Task directions: Please give the number of lines in the material below that contain "regulated", and provide nothing besides that number.

Records for processing:
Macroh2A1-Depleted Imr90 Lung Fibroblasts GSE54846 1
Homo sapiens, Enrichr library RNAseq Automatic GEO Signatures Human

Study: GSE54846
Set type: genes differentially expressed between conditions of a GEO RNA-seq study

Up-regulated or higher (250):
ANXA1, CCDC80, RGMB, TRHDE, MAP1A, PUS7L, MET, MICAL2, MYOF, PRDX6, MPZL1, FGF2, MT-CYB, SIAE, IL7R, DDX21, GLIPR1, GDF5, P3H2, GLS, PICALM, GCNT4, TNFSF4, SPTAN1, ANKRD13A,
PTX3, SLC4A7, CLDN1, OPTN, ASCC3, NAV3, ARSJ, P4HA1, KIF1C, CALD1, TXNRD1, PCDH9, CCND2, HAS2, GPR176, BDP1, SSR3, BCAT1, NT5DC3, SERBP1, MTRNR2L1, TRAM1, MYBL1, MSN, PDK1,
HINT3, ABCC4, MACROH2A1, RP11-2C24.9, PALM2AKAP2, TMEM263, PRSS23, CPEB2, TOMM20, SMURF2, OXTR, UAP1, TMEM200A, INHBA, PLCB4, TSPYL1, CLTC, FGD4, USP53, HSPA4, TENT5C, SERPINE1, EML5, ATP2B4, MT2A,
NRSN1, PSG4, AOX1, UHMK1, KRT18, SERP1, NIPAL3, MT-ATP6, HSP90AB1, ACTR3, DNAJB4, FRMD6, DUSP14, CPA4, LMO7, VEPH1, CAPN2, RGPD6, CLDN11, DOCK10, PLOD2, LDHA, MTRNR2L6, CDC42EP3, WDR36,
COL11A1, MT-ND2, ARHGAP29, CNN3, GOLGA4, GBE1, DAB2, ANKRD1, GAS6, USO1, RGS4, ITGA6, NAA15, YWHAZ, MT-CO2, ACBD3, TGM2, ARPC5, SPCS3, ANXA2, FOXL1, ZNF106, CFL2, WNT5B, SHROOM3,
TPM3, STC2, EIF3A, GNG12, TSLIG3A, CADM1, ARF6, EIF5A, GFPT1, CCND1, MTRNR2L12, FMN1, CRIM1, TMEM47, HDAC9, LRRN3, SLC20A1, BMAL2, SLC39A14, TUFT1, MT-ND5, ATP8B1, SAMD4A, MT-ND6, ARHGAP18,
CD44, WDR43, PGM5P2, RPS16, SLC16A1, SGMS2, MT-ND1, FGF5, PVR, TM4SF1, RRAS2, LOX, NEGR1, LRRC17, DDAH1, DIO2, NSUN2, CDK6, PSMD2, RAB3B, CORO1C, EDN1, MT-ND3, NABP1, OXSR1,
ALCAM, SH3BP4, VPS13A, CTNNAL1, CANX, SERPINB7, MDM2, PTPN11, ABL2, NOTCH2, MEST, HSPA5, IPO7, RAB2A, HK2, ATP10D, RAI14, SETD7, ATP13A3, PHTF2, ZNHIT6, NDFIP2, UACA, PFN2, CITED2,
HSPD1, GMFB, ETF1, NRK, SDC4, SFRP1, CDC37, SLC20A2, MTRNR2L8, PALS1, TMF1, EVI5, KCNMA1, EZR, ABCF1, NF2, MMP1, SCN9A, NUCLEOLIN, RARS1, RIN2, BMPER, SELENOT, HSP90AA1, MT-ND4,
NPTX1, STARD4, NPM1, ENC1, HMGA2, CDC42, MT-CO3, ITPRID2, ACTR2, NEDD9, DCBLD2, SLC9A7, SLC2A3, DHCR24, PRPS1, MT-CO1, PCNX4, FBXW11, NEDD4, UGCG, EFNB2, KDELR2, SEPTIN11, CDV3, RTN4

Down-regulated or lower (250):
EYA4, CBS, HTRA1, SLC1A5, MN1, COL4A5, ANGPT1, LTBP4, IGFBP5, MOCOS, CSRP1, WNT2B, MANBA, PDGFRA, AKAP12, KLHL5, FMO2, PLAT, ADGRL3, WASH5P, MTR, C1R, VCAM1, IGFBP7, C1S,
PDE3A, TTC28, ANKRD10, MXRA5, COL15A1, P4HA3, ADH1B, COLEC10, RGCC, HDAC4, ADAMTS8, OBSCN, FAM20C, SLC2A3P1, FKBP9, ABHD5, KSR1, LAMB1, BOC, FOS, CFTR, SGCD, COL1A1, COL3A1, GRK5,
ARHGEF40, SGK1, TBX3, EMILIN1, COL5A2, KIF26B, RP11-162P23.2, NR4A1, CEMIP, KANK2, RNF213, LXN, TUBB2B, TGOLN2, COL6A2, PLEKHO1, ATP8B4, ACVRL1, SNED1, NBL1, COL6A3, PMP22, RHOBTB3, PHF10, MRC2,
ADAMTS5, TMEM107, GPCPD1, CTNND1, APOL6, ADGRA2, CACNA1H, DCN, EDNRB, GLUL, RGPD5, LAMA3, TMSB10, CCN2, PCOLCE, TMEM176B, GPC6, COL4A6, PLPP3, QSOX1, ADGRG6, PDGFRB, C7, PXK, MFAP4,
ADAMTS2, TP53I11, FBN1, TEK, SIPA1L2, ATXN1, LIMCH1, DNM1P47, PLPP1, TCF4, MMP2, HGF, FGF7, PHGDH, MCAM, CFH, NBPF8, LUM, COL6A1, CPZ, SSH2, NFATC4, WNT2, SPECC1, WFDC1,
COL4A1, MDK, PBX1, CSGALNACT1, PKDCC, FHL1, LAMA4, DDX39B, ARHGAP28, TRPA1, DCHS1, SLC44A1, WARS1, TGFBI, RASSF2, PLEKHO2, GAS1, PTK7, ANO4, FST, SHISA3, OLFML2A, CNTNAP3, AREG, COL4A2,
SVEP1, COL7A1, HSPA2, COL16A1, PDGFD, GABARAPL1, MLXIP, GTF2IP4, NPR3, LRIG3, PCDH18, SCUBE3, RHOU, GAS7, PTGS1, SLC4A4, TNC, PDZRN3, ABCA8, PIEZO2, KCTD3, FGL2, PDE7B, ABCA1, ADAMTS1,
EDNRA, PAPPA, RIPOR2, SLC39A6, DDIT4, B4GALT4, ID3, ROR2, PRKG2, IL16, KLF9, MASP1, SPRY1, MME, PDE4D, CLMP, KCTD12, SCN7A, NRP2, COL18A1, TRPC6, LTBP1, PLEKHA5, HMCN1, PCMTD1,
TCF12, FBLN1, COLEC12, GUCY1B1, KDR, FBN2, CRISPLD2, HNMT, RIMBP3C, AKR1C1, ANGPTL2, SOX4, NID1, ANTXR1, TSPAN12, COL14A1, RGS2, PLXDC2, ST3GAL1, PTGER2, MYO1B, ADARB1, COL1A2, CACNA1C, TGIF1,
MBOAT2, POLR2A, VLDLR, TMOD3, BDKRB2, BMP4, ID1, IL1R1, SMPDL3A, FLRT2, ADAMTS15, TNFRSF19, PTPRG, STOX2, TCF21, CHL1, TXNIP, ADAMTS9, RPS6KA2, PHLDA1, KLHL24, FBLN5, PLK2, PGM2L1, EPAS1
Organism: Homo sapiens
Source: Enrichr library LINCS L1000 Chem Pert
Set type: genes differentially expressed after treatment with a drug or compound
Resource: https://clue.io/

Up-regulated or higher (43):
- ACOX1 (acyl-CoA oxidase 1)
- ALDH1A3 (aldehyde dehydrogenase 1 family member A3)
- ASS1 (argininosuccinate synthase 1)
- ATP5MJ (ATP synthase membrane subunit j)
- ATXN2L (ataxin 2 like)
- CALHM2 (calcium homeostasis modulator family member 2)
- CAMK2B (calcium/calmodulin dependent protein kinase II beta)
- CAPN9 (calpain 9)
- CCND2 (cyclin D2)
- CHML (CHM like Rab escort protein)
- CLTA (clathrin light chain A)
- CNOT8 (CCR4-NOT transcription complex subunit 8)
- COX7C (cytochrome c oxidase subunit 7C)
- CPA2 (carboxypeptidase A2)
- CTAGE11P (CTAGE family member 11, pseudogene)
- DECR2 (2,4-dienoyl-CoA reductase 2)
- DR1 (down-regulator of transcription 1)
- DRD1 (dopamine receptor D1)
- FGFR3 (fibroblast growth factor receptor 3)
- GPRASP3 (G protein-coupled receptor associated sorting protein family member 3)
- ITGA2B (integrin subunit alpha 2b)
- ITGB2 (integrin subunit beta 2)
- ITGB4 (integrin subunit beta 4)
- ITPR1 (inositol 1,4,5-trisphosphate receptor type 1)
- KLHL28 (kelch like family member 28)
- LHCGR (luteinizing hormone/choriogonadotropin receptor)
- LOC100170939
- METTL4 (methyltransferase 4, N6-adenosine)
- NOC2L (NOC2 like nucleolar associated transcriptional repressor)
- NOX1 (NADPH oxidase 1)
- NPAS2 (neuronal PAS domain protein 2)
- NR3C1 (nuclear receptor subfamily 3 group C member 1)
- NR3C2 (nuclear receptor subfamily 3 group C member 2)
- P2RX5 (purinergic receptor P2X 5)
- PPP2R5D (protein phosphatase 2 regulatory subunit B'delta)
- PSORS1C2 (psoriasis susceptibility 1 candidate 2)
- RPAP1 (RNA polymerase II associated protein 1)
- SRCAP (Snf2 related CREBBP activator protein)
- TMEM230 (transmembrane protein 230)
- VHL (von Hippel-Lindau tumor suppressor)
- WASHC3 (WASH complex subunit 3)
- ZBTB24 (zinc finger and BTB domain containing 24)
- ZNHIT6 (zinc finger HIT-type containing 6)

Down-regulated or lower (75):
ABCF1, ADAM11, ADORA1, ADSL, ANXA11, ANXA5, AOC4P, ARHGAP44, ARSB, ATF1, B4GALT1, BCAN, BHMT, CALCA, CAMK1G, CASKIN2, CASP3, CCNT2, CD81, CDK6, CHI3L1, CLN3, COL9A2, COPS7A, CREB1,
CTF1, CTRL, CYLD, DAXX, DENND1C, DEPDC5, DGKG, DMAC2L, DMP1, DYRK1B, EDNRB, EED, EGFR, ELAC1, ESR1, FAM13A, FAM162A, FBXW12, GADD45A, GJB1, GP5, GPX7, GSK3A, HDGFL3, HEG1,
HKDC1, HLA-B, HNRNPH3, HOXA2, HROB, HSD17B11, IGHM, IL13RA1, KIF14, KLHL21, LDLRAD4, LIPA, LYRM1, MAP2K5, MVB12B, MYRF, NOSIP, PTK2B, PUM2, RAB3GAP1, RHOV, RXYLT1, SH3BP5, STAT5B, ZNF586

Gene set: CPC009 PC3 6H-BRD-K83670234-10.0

Response to this task: 4